Every line below that holds the string "amyloid" must be copied.

Top of Material provided

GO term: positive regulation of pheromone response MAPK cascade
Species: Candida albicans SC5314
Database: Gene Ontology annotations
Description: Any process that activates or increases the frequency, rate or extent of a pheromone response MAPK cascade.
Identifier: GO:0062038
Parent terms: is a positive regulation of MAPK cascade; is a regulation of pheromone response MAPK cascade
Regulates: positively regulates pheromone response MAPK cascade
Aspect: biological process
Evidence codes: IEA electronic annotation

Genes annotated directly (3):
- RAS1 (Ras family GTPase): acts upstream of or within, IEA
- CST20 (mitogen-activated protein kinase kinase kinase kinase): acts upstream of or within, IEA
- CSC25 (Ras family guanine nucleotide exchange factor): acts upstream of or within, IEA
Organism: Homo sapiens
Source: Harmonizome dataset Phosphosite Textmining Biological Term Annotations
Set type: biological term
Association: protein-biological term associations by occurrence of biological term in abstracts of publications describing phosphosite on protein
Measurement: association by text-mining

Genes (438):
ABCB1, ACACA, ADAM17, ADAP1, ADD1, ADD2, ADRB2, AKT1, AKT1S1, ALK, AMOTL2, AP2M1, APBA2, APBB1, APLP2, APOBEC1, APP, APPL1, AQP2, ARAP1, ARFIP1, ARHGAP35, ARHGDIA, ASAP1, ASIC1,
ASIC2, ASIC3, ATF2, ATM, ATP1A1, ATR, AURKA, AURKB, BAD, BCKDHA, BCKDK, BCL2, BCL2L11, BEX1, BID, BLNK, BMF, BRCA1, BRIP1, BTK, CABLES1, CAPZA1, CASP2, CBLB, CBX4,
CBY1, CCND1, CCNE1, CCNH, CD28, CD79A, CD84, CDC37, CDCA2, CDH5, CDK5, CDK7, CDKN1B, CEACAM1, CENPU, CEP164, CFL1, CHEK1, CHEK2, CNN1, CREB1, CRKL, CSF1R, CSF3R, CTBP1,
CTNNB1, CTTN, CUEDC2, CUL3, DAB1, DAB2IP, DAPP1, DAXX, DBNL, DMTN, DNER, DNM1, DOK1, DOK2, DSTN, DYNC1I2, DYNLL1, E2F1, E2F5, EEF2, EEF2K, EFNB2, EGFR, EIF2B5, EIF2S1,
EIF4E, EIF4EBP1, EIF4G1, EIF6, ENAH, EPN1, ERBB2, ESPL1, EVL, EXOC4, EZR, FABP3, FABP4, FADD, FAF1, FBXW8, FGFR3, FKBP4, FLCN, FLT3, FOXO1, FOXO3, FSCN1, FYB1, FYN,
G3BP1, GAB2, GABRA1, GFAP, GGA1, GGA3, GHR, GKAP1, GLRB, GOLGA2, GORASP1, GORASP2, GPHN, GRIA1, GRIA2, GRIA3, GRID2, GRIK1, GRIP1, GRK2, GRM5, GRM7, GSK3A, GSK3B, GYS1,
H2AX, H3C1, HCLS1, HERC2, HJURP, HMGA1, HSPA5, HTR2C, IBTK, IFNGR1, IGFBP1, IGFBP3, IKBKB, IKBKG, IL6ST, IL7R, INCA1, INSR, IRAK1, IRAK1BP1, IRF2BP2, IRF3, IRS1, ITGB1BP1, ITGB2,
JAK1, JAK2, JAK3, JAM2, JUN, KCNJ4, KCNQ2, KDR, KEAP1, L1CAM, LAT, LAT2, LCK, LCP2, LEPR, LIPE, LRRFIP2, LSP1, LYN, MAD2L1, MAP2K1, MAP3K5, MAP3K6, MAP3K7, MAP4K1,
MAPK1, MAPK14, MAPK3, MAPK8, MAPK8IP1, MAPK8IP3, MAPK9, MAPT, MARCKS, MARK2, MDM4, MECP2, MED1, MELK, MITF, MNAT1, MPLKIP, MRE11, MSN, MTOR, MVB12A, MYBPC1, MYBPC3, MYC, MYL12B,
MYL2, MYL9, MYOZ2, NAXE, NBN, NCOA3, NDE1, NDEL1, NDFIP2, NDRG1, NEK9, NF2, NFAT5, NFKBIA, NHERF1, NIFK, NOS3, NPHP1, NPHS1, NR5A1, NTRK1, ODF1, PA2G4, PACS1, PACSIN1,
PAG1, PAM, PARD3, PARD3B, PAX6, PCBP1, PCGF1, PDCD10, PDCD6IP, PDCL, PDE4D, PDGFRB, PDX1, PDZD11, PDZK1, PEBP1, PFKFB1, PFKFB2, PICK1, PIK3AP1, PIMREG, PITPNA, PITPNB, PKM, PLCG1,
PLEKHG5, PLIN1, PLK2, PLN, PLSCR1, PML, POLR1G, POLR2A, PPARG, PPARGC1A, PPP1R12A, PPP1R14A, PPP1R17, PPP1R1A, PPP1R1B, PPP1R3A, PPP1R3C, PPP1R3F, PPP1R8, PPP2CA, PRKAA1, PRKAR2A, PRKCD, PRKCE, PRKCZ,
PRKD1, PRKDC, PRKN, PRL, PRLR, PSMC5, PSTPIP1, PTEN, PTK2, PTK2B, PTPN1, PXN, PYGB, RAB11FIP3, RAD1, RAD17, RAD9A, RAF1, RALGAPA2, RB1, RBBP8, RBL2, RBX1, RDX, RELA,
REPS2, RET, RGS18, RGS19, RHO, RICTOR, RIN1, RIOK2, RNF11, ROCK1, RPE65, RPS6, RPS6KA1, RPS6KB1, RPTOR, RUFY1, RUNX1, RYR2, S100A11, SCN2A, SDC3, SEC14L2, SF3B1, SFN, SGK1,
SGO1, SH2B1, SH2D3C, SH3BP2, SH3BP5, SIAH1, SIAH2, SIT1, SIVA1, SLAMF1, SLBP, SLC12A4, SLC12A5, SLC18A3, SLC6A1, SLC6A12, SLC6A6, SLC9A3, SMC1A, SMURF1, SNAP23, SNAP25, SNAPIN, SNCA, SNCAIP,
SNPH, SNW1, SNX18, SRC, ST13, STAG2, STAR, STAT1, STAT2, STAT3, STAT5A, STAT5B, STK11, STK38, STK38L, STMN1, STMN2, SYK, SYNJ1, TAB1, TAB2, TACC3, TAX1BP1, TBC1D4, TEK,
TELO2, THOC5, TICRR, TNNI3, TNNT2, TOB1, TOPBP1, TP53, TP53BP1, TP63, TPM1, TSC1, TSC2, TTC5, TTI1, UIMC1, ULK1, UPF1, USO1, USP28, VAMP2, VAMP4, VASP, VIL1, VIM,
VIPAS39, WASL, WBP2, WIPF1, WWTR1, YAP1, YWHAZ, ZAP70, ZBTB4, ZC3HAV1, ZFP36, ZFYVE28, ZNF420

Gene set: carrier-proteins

Bottom of Material provided
Top of Material provided

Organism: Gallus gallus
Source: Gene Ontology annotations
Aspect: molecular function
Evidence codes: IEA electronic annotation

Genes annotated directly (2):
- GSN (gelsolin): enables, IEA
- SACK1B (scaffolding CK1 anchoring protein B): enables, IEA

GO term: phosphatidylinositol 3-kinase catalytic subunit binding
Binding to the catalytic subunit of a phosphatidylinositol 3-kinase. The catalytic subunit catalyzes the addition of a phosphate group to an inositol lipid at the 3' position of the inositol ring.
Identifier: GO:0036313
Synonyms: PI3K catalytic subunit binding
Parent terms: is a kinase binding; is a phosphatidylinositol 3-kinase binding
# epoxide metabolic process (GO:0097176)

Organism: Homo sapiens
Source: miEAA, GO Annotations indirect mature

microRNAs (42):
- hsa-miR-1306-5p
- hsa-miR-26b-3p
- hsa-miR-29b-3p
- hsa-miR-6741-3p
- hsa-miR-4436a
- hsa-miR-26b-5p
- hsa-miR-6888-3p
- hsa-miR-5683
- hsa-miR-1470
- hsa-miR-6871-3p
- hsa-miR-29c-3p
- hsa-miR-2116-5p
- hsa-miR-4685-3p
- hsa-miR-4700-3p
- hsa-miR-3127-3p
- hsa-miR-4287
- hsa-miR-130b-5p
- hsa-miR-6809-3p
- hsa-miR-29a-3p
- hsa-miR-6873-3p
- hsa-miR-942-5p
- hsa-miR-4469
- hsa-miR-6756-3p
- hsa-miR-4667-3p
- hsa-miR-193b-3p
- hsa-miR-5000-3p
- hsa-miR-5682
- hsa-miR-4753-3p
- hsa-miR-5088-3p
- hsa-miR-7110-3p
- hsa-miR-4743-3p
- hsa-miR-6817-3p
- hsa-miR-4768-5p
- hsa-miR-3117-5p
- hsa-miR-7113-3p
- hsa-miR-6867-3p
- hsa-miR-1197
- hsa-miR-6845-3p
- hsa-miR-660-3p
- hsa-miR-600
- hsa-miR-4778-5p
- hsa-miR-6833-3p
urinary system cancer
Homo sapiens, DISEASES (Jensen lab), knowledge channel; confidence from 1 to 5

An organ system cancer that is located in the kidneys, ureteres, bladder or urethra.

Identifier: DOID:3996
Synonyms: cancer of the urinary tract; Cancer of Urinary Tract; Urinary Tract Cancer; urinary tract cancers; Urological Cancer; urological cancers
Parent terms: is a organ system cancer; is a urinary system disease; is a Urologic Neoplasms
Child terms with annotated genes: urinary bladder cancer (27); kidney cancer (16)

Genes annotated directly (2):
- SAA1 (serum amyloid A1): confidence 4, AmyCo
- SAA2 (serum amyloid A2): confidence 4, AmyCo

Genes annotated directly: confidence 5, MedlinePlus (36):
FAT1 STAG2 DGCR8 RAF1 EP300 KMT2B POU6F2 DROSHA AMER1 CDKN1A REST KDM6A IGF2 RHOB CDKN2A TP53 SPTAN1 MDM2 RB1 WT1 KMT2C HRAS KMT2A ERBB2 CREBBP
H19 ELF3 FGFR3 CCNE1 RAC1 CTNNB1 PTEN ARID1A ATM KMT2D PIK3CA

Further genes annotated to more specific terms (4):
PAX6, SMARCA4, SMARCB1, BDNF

Bottom of Material provided
Top of Material provided

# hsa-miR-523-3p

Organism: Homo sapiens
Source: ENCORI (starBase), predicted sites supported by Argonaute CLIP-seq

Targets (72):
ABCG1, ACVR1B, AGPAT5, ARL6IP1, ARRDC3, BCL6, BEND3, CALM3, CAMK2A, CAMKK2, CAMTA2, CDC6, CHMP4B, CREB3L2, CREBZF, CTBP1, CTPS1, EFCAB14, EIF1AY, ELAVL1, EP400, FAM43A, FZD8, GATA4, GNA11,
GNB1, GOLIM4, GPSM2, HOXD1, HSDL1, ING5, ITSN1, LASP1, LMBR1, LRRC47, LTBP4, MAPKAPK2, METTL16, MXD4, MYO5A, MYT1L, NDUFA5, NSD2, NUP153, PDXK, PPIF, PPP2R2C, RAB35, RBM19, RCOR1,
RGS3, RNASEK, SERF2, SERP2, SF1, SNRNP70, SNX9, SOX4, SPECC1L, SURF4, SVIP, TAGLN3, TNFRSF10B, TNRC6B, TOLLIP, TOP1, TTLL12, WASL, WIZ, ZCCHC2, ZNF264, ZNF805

Bottom of Material provided

Result
- SAA1 (serum amyloid A1): confidence 4, AmyCo
- SAA2 (serum amyloid A2): confidence 4, AmyCo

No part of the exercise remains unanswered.